The acetate analogue of complex 1c is kinetically stable and was synthesized by addition of acetic acid to complex 1 (Figure 3b, supplementary figures 18-21). The ¹H NMR spectrum of 1c’ did not show any characteristic hydride peaks as expected. Single crystals of 1c’ were grown and analysed by X-ray diffraction. Interestingly, the 9H-acridine ligand was found to coordinate the Ru centre in a facial manner, and the acetate in a bidentate fashion (Figure 3c). Though not isolable, the formate complex 1c can be successfully generated and characterized in situ by treating complex 1 with 4 bar CO₂ in a J Young NMR tube (supplementary figures 11-16). The formate proton of the formato ligand is observed at 8.07 ppm in the ¹H NMR spectrum as a triplet due to coupling with the ligand P atoms (J = 4.4 Hz). Similarly, the ¹³C{¹H} peak of the κ²-formato ligand is observed at 178.8 ppm. Interestingly, complex 1c, in the presence of unreacted 1, can form a proposed dimeric complex 1d with the formato ligand bridging the two Ru centres (based on NMR evidence). Upon removal of the CO₂ atmosphere, complex 1c slowly and spontaneously reverts back to complex 1 through decarboxylation, whereas in case of the dimeric complex 1d, a slightly elevated temperature of 60 °C was required for CO₂ loss and regeneration of 1. Notably, complexes [1a+1b] can also be accessed from 1 under a CO₂/H₂ atmosphere (supplementary figures 5-10).

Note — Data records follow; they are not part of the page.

Paper: PMC3640413
Source: Rummagene, which extracts columns of genes from supplementary tables. Genes are given as human symbols even where the study used another organism, and not in the table's order.

Column: v1.xml-Table_2-Unnamed_3
Genes (6): ANTXR2, CARD9, IL12B, PTGER4, RUNX3, TBKBP1
Gene lists read by software from the paper's tables and supplementary files (Rummagene). Names were converted to human gene symbols, whatever the organism studied; row order is not kept.

Genes (8): CCND1, CCND2, CDK4, CDKN1B, CDKN1C, PCNA, RPL19, TCEAL1
Column: v1.xml-Table_1-Gene

Paper: PMC3649875
Column: 41467_2022_34980_MOESM5_ESM.xlsx-14-3-3_pThr_Hi-P-Unnamed_2
Caption: the determination of individual kinase substrates across the human proteome with greater resolution and coverage**2**  Supplementary data 2
Genes (261): TJP1, MUC22, KDM2B, SNTA1, FOXO3, ARHGAP30, IQGAP3, PRKD2, DENND1A, PIP5K1C, IQSEC2, KIDINS220, ABL1, RPS6KA1, UBR4, GPBP1L1, PCDH8, PC, DLGAP1, ZNF347, SYTL2, GPI, DMXL1, CAMK2G, EPB41, ZFP14, EIF2A, ACTA2, PODNL1, AKNA, NUP98, CCNDBP1, CDKL5, DDX54, SP3, FOXO1, PPP1R10, ADGRF4, NUP160, PSIP1, IFT172, CASP8, CADM3, TICRR, REPS1, DOCK1, ZC3H10, ACSL4, ERICH3, RALGAPA2, ISYNA1, ACBD3, SLC12A4, CHAF1A, SRF, MYO5C, MAP4, SMAD1, FOXO4, RB1CC1, KAT6A, GDPD1, CGNL1, TPM3, ZNF585A, CD44, MYH11, LRP12, CARD11, SYNM, PPM1G, SYTL5, MAPK8IP1, ZNF14, ZNF106, KIAA1217, ZFHX2, ZSCAN23, RNF11, TXN, GON4L, DMD, SEC31A, RBM15B, ADAM9, TAAR6, SBDS, ZNF609, RPS6KC1, TAF2, TRIM49B, TP53BP2, COBLL1, SIPA1L1, MAN2A2, NAV2, TDRD3, CLTC, WNT1, ERRFI1, JUNB, CACNA1G, PDLIM5, IK, PSMD1, PLD1, MAPK8IP3, SMTN, TMEM87A, CASP7, MYNN, CCDC13, DNTTIP2, SPTBN1, RICTOR, RNF40, USP31, IL6ST, CCKBR, ZFP36L1, KMT2E, CATSPERZ, HSPG2, TTN, NECAB3, SCAF11, RPN2, ACTC1, ILF3, IFNA6, SPAG9, COG6, HEATR5A, SASH1, SLC12A3, BBS9, ALMS1, CHGB, ANK3, WRNIP1, ZCCHC8, FLT1, PRRC2C, ARL13B, NUP153, DOK4, SRRM2, SLC66A2, PHF12, SYN3, MICA, PHKA2, CELSR1, KRT8, BAIAP2L1, ADAMTS20, SCNN1A, SRCAP, GP1BB, HEXIM1, ACTG2, MUC16, TRIM49, RALBP1, RFX7, SLC12A1, MACF1, ARHGAP25, GCLC, TRA2A, ITGB4, GFY, SNX15, WWC3, BACH1, SIX5, TCF20, TRA, ARHGEF18, RALGPS2, LENEP, ADSS2, MTCL1, MCTP2, CYB5A, MTHFR, PHLDB2, MAPK14, BMPER, TNRC6B, IRS2, CRKL, BTF3, PLIN4, ZBTB7B, NFKB1, UBAP1, POLR2A, ADAM23, DIAPH2, ARFGAP1, NUMB, H2AB3, MYO18B, CNTN4, SF1, ORC1, UBR5, R3HDM2, TRIM49C, MUC6, ATF4, FAM114A1, PMEPA1, HLA-DRB5, MAP3K21, RALGAPB, NPR1, IL23R, CDC50B, RAP1GAP, C2CD3, OLFML2A, RASGRF2, ACTA1, TSLIG2, ZKSCAN1, ERCC6, PDIA4, RPL7A, HHIP, ACOT13, ZNF84, C12orf43, MUC4, RYR1, SYNPO2, DYSF, MB21D2, DAXX, RBL2, CTNNB1, SH2D3C, WDR64, SH3RF3, WWC1, DLG5, TRPV1, SACK1H, NDE1, PLXDC2, HDAC4, TBC1D9B, CCP110, MED16, RAPGEF6, IRS1, MRRF, ARL6IP4, BOLA2B, SKIDA1

Column: 41467_2022_34980_MOESM5_ESM.xlsx-14-3-3_pThr_Hi-P-Unnamed_3
Caption: the determination of individual kinase substrates across the human proteome with greater resolution and coverage**2**  Supplementary data 2
Genes (224): BTF3, CATSPERZ, BAIAP2L1, SRCAP, SPTBN1, ANK3, IFNA6, HHIP, ARHGAP25, TDRD3, GDPD1, MYNN, BMPER, DLGAP1, CGNL1, MTCL1, WDR64, SYTL5, GPBP1L1, RALGAPA2, ITGB4, DNTTIP2, TRIM49B, SMTN, ZBTB7B, ZNF14, MYH11, CELSR1, REPS1, CARD11, MAN2A2, CCP110, C12orf43, PIP5K1C, DDX54, POLR2A, TCF20, SEC31A, CADM3, KMT2E, NUP160, SCAF11, CHGB, HDAC4, COBLL1, FOXO3, KAT6A, ZNF106, GFY, CYB5A, MACF1, NUP153, ZKSCAN1, UBR4, SYNM, RASGRF2, MED16, ERICH3, CTNNB1, SNTA1, DMXL1, MCTP2, KIAA1217, LENEP, ZNF84, MAPK8IP1, HEATR5A, DAXX, PDLIM5, CCNDBP1, PC, RPS6KC1, FOXO1, ACTA2, OLFML2A, GON4L, SYN3, ARL6IP4, HLA-DRB5, EIF2A, ERCC6, C2CD3, PMEPA1, MAPK8IP3, SNX15, CLTC, PRRC2C, PPP1R10, CAMK2G, PPM1G, SLC12A4, RICTOR, UBAP1, CRKL, ACTA1, DOCK1, AKNA, H2AB3, RNF11, EPB41, RNF40, RALGPS2, ALMS1, ZFHX2, ZCCHC8, ZFP14, MUC4, RBM15B, TRPV1, MAP3K21, ADAMTS20, PLXDC2, ZNF609, ORC1, TAAR6, ARHGEF18, TICRR, LRP12, SF1, ZNF585A, PHKA2, ERRFI1, IRS1, CNTN4, TAF2, GCLC, TBC1D9B, PLD1, CASP8, ADSS2, FOXO4, SASH1, SRRM2, NECAB3, WWC3, PSIP1, RFX7, RPL7A, MYO5C, ACTC1, CDC50B, DLG5, SPAG9, RAPGEF6, TPM3, SYNPO2, NUMB, WRNIP1, PCDH8, PHLDB2, RPN2, MYO18B, ADAM9, TRA2A, SH3RF3, FAM114A1, IRS2, ACTG2, CCKBR, BOLA2B, TMEM87A, PRKD2, SLC66A2, CCDC13, TXN, MICA, FLT1, ARL13B, BRF1, ARHGAP30, IQGAP3, SACK1H, MUC6, PSMD1, MB21D2, HSPG2, ACSL4, RALGAPB, ZSCAN23, SIX5, TNRC6B, USP31, RYR1, SBDS, ACBD3, MUC16, MUC22, SP3, PDIA4, IL23R, R3HDM2, RALBP1, WWC1, WNT1, ADGRF4, NAV2, MTHFR, COG6, ACOT13, ZC3H10, CDKL5, SRF, ISYNA1, UBR5, TRIM49, KDM2B, PHF12, SLC12A1, PODNL1, BACH1, SMAD1, ADAM23, DOK4, SLC12A3, SIPA1L1, IK, DMD, KIDINS220, HEXIM1, ZNF347, CD44, RB1CC1, IFT172, SYTL2

Column: 41467_2022_34980_MOESM5_ESM.xlsx-14-3-3_pThr_Hi-P-Unnamed_9
Caption: the determination of individual kinase substrates across the human proteome with greater resolution and coverage**2**  Supplementary data 2
Genes (294): APLP2, ARHGEF18, RAD52, PRKD2, BAIAP2L1, PABIR1, NCKAP5L, ATAD2B, SRRT, CEP55, CAP2, RSAD1, PRDM10, NUP214, RNF223, ARHGEF2, KLF13, MYBL2, NIPBL, MAPK7, EHMT2, PHLDB2, CCKBR, ISYNA1, NDRG1, PLG, RELN, FLT1, BRCA2, SACK1H, DMXL1, KCND3, ZFP36L1, KRT18, INTS5, MAP4, WDR74, ZC3HAV1, TCF20, SIPA1L1, CCR1, CDC5L, CREB3L1, TROAP, DOCK1, CCDC6, SOX13, CRKL, CNKSR2, FOXO4, ADSL, KAT7, USP10, CEP192, GEMIN7, RALGPS2, PDLIM5, LUZP1, TENM4, SLAIN1, BSN, ZNF395, MLIP, H2AB3, ZAN, GFY, NEU4, AKNA, ZNF777, SPEG, KIAA1328, ITPKC, IARS1, CD2, KDM6A, LRATD2, SOX12, P2RX1, DOCK10, BCAR1, WDR76, TRPV1, SHROOM4, RASGRF2, NAV1, LMTK1, POLR2A, USP13, ILKAP, COBLL1, NHERF2, HMCN1, SLK, ATF7IP, RRAGC, DLGAP1, TBR1, MUC16, HFM1, TBC1D5, SMCO2, NECAB3, ALDH3A2, RP1, MUC1, LENEP, TBC1D2, PMEPA1, CASP5, FOXO3, TICRR, SNTA1, ERCC6, RPS6KA3, BCL7C, PODXL, LCMT2, TF, IRS1, FOXO1, STK38L, MUC22, MTG1, DIP2C, RHOT1, BMS1, SPAG9, FRS2, TTLL7, MTCL1, TJP1, CKAP2, CLIP1, GAB1, GATA3, ATF3, SPRTN, PDE3A, HSPD1, GYS2, DNTTIP1, H1-3, UBAP1, CNNM3, BRIP1, DBN1, WDR44, CDCP1, MLH3, SPATA6, ZNF830, PANX3, HEY2, DZANK1, CGNL1, RNF11, PRG4, IRS2, LINGO4, TSC22D2, HOXD3, CRTC3, EYA3, BCAR3, ZC3H13, NT5C1B, ERRFI1, MAML2, SH2D3C, SIAH2, LEO1, MAGI1, GP1BB, SPIDR, TSHZ3, CLCF1, RBL2, KAT6A, SLCO4A1, MTMR3, SP3, MEPE, DLG5, ZNF592, TOP2A, USP54, BIRC3, EVC, PTGER2, USF3, WWC3, KIAA1191, CMPK1, RAP1GAP, ZNF358, NAV2, EML4, ZFP30, SPECC1, MTFR1L, MIB2, MAP2, NANOG, ARFGEF2, WRNIP1, SAP30, IDNK, PODNL1, NCOR2, NFE2L2, CEP170B, NUMA1, JMJD1C, PRUNE1, ARL6IP4, MYO18B, REPS1, PDE9A, OLFML2A, CCDC13, BNIP1, MARK2, ZNF609, BIRC6, MAP1A, FBRSL1, BUD13, EPS8, GPX1, ARMC1, SHKBP1, APC2, SP5, CYP3A43, DPYSL3, PTPN6, PALMD, PCDH9, RBL1, SLC66A2, CHAF1A, ADGRG4, CD109, LIG1, RPS6KA1, CRK, KIF23, RALGAPB, RPS28, MYO1B, DPF3, UBAP2L, SH3RF3, ETV6, HAAO, SRRM2, PIP5K1C, SMTN, RAI14, ITGB4, PTH2R, SORBS1, RTL9, ABL1, PLXDC2, TP53BP1, XKR3, EPHA7, TSLIG2, MAP2K2, DES, NRBP1, NF1, WDR47, ULK1, ATP5F1C, ZC3H3, ZNF254, MUC6, MYO3A, CAMSAP2, ZFHX2, CDV3, WWC1, MDC1, RBM19, GNB1, FOXA2, GPR153, ACOT7, RCAN1, MACF1, ZBTB48, PROSER3

Column: 41467_2022_34980_MOESM5_ESM.xlsx-14-3-3_pThr_Hi-P-Unnamed_10
Caption: the determination of individual kinase substrates across the human proteome with greater resolution and coverage**2**  Supplementary data 2
Genes (262): MDC1, ZBTB48, MAML2, PRUNE1, FOXO1, MYO1B, BSN, NECAB3, ARFGEF2, SP5, WDR44, RELN, MTCL1, SPIDR, ILKAP, SLCO4A1, OLFML2A, WWC3, CREB3L1, ADSL, IRS2, PDLIM5, BCAR1, HFM1, TBR1, EPS8, TROAP, SORBS1, ZFHX2, TRPV1, MAP1A, DPF3, IRS1, NAV2, DOCK1, CD109, DOCK10, BIRC6, ZNF830, MEPE, ZAN, LRATD2, RNF223, RHOT1, RCAN1, USP10, H2AB3, RAD52, TBC1D5, CCDC13, RSAD1, JMJD1C, PODXL, RBM19, SHROOM4, ZNF609, ERRFI1, KIAA1328, ATP5F1C, SRRM2, LENEP, APLP2, FBRSL1, COBLL1, FRS2, SMTN, CNKSR2, SLC66A2, BNIP1, LCMT2, PABIR1, TENM4, LIG1, FOXO4, MLH3, MUC1, APC2, RALGPS2, TTLL7, MARK2, PRKD2, BUD13, PRDM10, FOXA2, KLF13, CEP55, RASGRF2, DBN1, ERCC6, PROSER3, WDR76, NDRG1, FOXO3, MUC6, MAPK7, BMS1, SPEG, PCDH9, NRBP1, PIP5K1C, SOX13, ZC3HAV1, PTH2R, TSC22D2, ITPKC, TCF20, CRK, TSHZ3, KIAA1191, NUP214, DES, MTFR1L, CDC5L, NCOR2, SPRTN, GYS2, KDM6A, SPECC1, CRTC3, KIF23, MAP2, RNF11, KAT6A, NT5C1B, TOP2A, SRRT, MYO3A, CRKL, LEO1, MUC22, MLIP, HMCN1, HEY2, CASP5, CCDC6, XKR3, HOXD3, H1-3, ARMC1, ITGB4, CKAP2, BRIP1, PTGER2, TF, DMXL1, PDE3A, NF1, DZANK1, SAP30, SPATA6, SPAG9, CCKBR, CAMSAP2, NCKAP5L, WRNIP1, ZFP30, ZNF592, SP3, EML4, ATF7IP, CEP170B, LUZP1, RAI14, SLAIN1, DLGAP1, ULK1, PALMD, PRG4, DIP2C, ZNF254, USP54, PLXDC2, WWC1, MUC16, RALGAPB, RTL9, CNNM3, SLK, PANX3, ARL6IP4, ISYNA1, ZNF358, MIB2, NANOG, KAT7, ZNF395, ATAD2B, NIPBL, INTS5, PTPN6, EHMT2, DLG5, HSPD1, KRT18, CAP2, DPYSL3, TBC1D2, SNTA1, POLR2A, MTMR3, SIPA1L1, RRAGC, GATA3, IARS1, BAIAP2L1, AKNA, PMEPA1, ZC3H3, PODNL1, CCR1, DNTTIP1, GAB1, USF3, SOX12, BRF1, ACOT7, UBAP1, EYA3, NEU4, WDR47, CGNL1, ZNF777, CD2, P2RX1, RPS6KA3, MTG1, PHLDB2, ZC3H13, GFY, MYO18B, RPS28, GEMIN7, CYP3A43, EVC, ALDH3A2, TICRR, MAP4, SH3RF3, ADGRG4, CDCP1, NAV1, SIAH2, NHERF2, GPR153, MACF1, HAAO, SACK1H, GPX1, MAP2K2, ARHGEF18, STK38L, SHKBP1, USP13, BCAR3, LINGO4, FLT1, CLCF1, ARHGEF2, SMCO2, BRCA2, WDR74, MAGI1

Column: 41467_2022_34980_MOESM5_ESM.xlsx-14-3-3_CHK2_Thr_Hi-P-Unnamed_2
Caption: the determination of individual kinase substrates across the human proteome with greater resolution and coverage**2**  Supplementary data 2
Genes (238): CLIC1, PPFIA3, RAPGEF6, PKP2, ZNF674, SAMD15, ENO2, TRAK1, TOX4, ZNF395, SLC4A2, FLVCR1, MANEA, KAT7, PAK6, DRC2, RANGAP1, TAB3, PJA1, LRRTM2, ZNF556, BIRC6, ZNF544, HDAC4, RBL2, BCAR1, ZNF442, USP10, TPRN, WDR44, FRS2, FARP1, TAB2, GYS2, JUND, YTHDF1, KLF5, PCF11, MUCL3, BUD13, PPM1D, MYH9, BECN1, MYH1, HPS6, MOGS, ZFP2, ZSCAN23, MAP1A, RNF20, ZNF554, TCOF1, ZNF701, TAF1L, ZNF471, ZNF490, MLXIPL, LARP1, IRS1, ARHGAP8, CCDC93, CAMSAP1, PRAG1, HOXB13, PCDHB10, RFX7, TSC1, ZNF519, PNPLA6, MCTP2, NHERF2, MTMR2, PRKCA, ZFHX2, SEC14L1, NECAP1, MUC3A, ZNF329, RNF11, FBXO32, C19orf47, DDX23, ZNF367, HERC2, PRDM16, VAPA, ZNF782, CCDC57, CSNK1D, ZBTB46, PLCH1, ZBTB20, RIMS2, MAP7D2, FYCO1, RAD21, SMARCA2, MAP3K6, DSP, NOP2, NTAQ1, KIF13A, ZNF333, TYW5, NEO1, MUC16, DMRT3, SHROOM4, INVS, PTK7, MOXD1, NOL4L, BIN2, ANKRD17, RRP1, ACIN1, TBC1D13, ZNF629, PDLIM7, MDC1, MACF1, CHD7, GPRIN1, SRRM2, MBD1, N4BP2, ZFP41, FAM117B, ZKSCAN8, PALM2AKAP2, ZNF30, AHNAK, TMEM51, ARVCF, ILF2, HBEGF, SAMHD1, ZNF345, PHF20L1, TNS3, ZSCAN9, ZNF813, ZNF250, CFTR, NSF, ZFP82, DBN1, TXLNA, CSPG4, PHC3, GOLGA3, ZNF121, ZFP14, EEF1B2, EHMT2, RBM10, MFF, RBM26, SLCO5A1, MYO3B, SAP18, C6orf132, SPATA31F1, CCDC89, ZNF34, DHX9, SAMD1, EHD1, RMI1, ZNF318, ZNF28, OR2T35, HAL, SPAG9, SDC3, KMT2D, CYB5R2, SELPLG, SNX17, ZNF273, GOLGA8J, PPRC1, MUC17, ZFP30, UNC5C, UBR4, AURKB, RASGRF2, CHD4, NPIPB11, DOK3, ZNF287, PODNL1, MICB, NUMA1, FYB1, ZNF117, POLR2M, TTN, ZNF605, EPS15L1, EPB41L2, FBRSL1, WDR55, ZNF263, PLEKHG3, ZNF585B, PLEKHA7, ZNF805, MAP2, CSNK1G1, ZFAND3, ZNF106, ABCC8, CYB5A, EP300, PLEKHO1, SYNM, RASAL2, FPR1, SORL1, MKI67, COL4A6, ZNF558, SUPT6H, SOX5, BRSK2, ANO1, RPRD2, NFX1, SNAI2, MUC19, RNF40, CTDP1, WDR20, MAP1S, TAF1, SH2D3A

Based on these observations, a catalytic cycle is proposed as depicted in Figure 4, in which catalysis proceeds via an isomer of 1 with fac-PNP coordination. In the first step, FA coordinates to the vacant site of complex 1 to form the formic acid adduct 1a-fac. Subsequently, H₂ liberation from complex 1a-fac generates complex 1c with a bidentate formate ligand. CO₂ elimination from 1c via β hydride elimination regenerates complex 1, thus completing the catalytic cycle.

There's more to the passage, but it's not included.